1991年に刊行された、中公新書・高橋崇著の1冊である。今でこそ厳密な史料第一主義の新書も増えてきたが、当時としては異色なほど史料にこだわっていた。安倍氏と清原氏という東北在地勢力と、関東・東海の武士団を率いた源頼義・義家父子の関わりを詳細に叙述している本格派だ。
一般には、前九年と後三年は源氏が関東に基盤を作る画期だと見られている。2度の戦闘で活躍した源氏がその後の飛躍の準備をしたという。ところが、源頼義と義家は、朝廷の職権を巧みに用いて安倍・清原氏の内紛に付け込んだという可能性が高いとする。史料を読み込むと、合戦の主体ですらなく、単にセールストークで利権を確保しようとした事実が浮かび上がってくる。

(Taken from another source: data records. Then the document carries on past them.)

Further reactions
- Acetyl-CoA => Malonyl-CoA. ATP + Acetyl-CoA + HCO3- <=> ADP + Orthophosphate + Malonyl-CoA (R00742, EC 6.4.1.2). Catalysed by acetyl-CoA carboxylase, biotin carboxylase subunit: CGSHiGG_08440; acetyl-CoA carboxylase carboxyl transferase subunit beta: CGSHiGG_01705.
- Acetoacetyl-CoA <=> Acetyl-CoA. 2 Acetyl-CoA <=> CoA + Acetoacetyl-CoA (R00238, EC 2.3.1.9). Catalysed by acetyl-CoA C-acetyltransferase: CGSHiGG_07350.
- D-Fructose 6-phosphate => D-Fructose 1,6-bisphosphate. ATP + D-Fructose 6-phosphate <=> ADP + D-Fructose 1,6-bisphosphate (R00756, EC 2.7.1.11). Catalysed by 6-phosphofructokinase 1: CGSHiGG_08485.
- Hydrogen peroxide => Oxygen. 2 Hydrogen peroxide <=> Oxygen + 2 H2O (R00009, EC 1.11.1.6). Catalysed by catalase: CGSHiGG_08205.
- Glycine => Ammonia. Glycine + Tetrahydrofolate + NAD+ <=> 5,10-Methylenetetrahydrofolate + Ammonia + CO2 + NADH + H+ (R01221, EC 1.4.1.27). Catalysed by dihydrolipoyl dehydrogenase: CGSHiGG_01850.
- 10-Formyltetrahydrofolate => 5,10-Methenyltetrahydrofolate. 5,10-Methenyltetrahydrofolate + H2O <=> 10-Formyltetrahydrofolate + H+ (R01655, EC 3.5.4.9). Catalysed by methylenetetrahydrofolate dehydrogenase (NADP+) / methenyltetrahydrofolate cyclohydrolase: CGSHiGG_06985.
- 5,10-Methenyltetrahydrofolate => 5,10-Methylenetetrahydrofolate. 5,10-Methylenetetrahydrofolate + NADP+ <=> 5,10-Methenyltetrahydrofolate + NADPH (R01220, EC 1.5.1.5). Catalysed by methylenetetrahydrofolate dehydrogenase (NADP+) / methenyltetrahydrofolate cyclohydrolase: CGSHiGG_06985.
- 5,10-Methylenetetrahydrofolate => 5-Methyltetrahydrofolate. 5-Methyltetrahydrofolate + NAD+ <=> 5,10-Methylenetetrahydrofolate + NADH + H+ (R07168, EC 1.5.1.54). Catalysed by methylenetetrahydrofolate reductase (NADH): metF (CGSHiGG_01105).
- Oxaloacetate => Phosphoenolpyruvate. ATP + Oxaloacetate <=> ADP + Phosphoenolpyruvate + CO2 (R00341, EC 4.1.1.49). Catalysed by phosphoenolpyruvate carboxykinase (ATP): CGSHiGG_07540.
- (S)-Malate <=> Pyruvate + CO2. (S)-Malate + NADP+ <=> Pyruvate + CO2 + NADPH + H+ (R00216, EC 1.1.1.40). Catalysed by malate dehydrogenase (oxaloacetate-decarboxylating)(NADP+): CGSHiGG_01785.
- Dihydrolipoylprotein => Lipoylprotein. Dihydrolipoylprotein + NAD+ <=> Lipoylprotein + NADH + H+ (R03815, EC 1.8.1.4). Catalysed by dihydrolipoyl dehydrogenase: CGSHiGG_01850.
- D-Ribose 5-phosphate <=> 5-Phospho-alpha-D-ribose 1-diphosphate. ATP + D-Ribose 5-phosphate <=> AMP + 5-Phospho-alpha-D-ribose 1-diphosphate (R01049, EC 2.7.6.1). Catalysed by ribose-phosphate pyrophosphokinase: CGSHiGG_10075.
- Pyruvate => Acetyl-CoA. Pyruvate + CoA + NAD+ <=> Acetyl-CoA + CO2 + NADH + H+ (R00209, EC 1.2.1.104). Catalysed by pyruvate dehydrogenase E1 component: aceE (CGSHiGG_01840); dihydrolipoyl dehydrogenase: CGSHiGG_01850; pyruvate dehydrogenase E2 component (dihydrolipoyllysine-residue acetyltransferase): CGSHiGG_01845.
- 2-Oxoglutarate => Succinyl-CoA. 2-Oxoglutarate + CoA + NAD+ <=> Succinyl-CoA + CO2 + NADH + H+ (R08549, EC 1.2.1.105). Catalysed by 2-oxoglutarate dehydrogenase E1 component: CGSHiGG_02000; dihydrolipoyl dehydrogenase: CGSHiGG_01850; 2-oxoglutarate dehydrogenase E2 component (dihydrolipoamide succinyltransferase): nrdB.
- alpha-D-Glucose 6-phosphate <=> beta-D-Fructose 6-phosphate (R02740, EC 5.3.1.9). Catalysed by glucose-6-phosphate isomerase: pgi.
- Ammonia => Carbamoyl phosphate. ATP + Ammonia + HCO3- <=> ADP + Carbamoyl phosphate + H2O (R00150, EC 2.7.2.2). Catalysed by carbamate kinase: CGSHiGG_06295.
- Formate => CO2. Formate + NAD+ <=> H+ + CO2 + NADH (R00519, EC 1.17.1.9). Catalysed by formate dehydrogenase major subunit: CGSHiGG_02490, CGSHiGG_02495; formate dehydrogenase iron-sulfur subunit: CGSHiGG_02500.
- Formaldehyde => Formate. S-Formylglutathione + H2O <=> Formate + Glutathione (R00527, EC 3.1.2.12). Catalysed by S-formylglutathione hydrolase: CGSHiGG_03520.
- Formaldehyde => Formate. S-(Hydroxymethyl)glutathione + NAD+ <=> S-Formylglutathione + NADH + H+ (R06983, EC 1.1.1.284). Catalysed by S-(hydroxymethyl)glutathione dehydrogenase / alcohol dehydrogenase: CGSHiGG_03525.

本書から話は飛躍するが、蝦夷征伐の過程で朝廷は東北地方から多数の捕虜を収奪し、貢納物の徴発期間として城・柵を多数設置している。そして、その尖兵として関東武士が着目され、利用されてきた。だがその関東武士が精強だったかというと、疑問符がつく。奈良時代の関東は未開の地であり、百済からの亡命者と流刑者、没落貴族が、東北の捕虜を使役したというのが実態に近いだろう。平将門・藤原秀郷らについても、個人的な武勇譚でしか語られていない。そこに軍事的な強みは見られない。その関東武士を初めて組織化したのが源頼朝である。ここでバイアスがかかり、関東武士はその祖である頼義・義家との関係を強調し、前九年・後三年での奉公を広めたのだと思う。
関西・関東という国内2大地域が歴史の主観となることが殆どだが、それを敢えて外し、当事者である東北からの史観を入れた意味で本書は貴重である。歴史は、京・鎌倉・江戸からだけ語られるものではない。
後三年の役が結局朝廷に認められず、利権につながらないことが判ると、義家は清原武衡・家衡の首級を路傍に打ち捨てて京に帰る。葬ることもないその姿に、武家源氏の裏の顔が仄見える。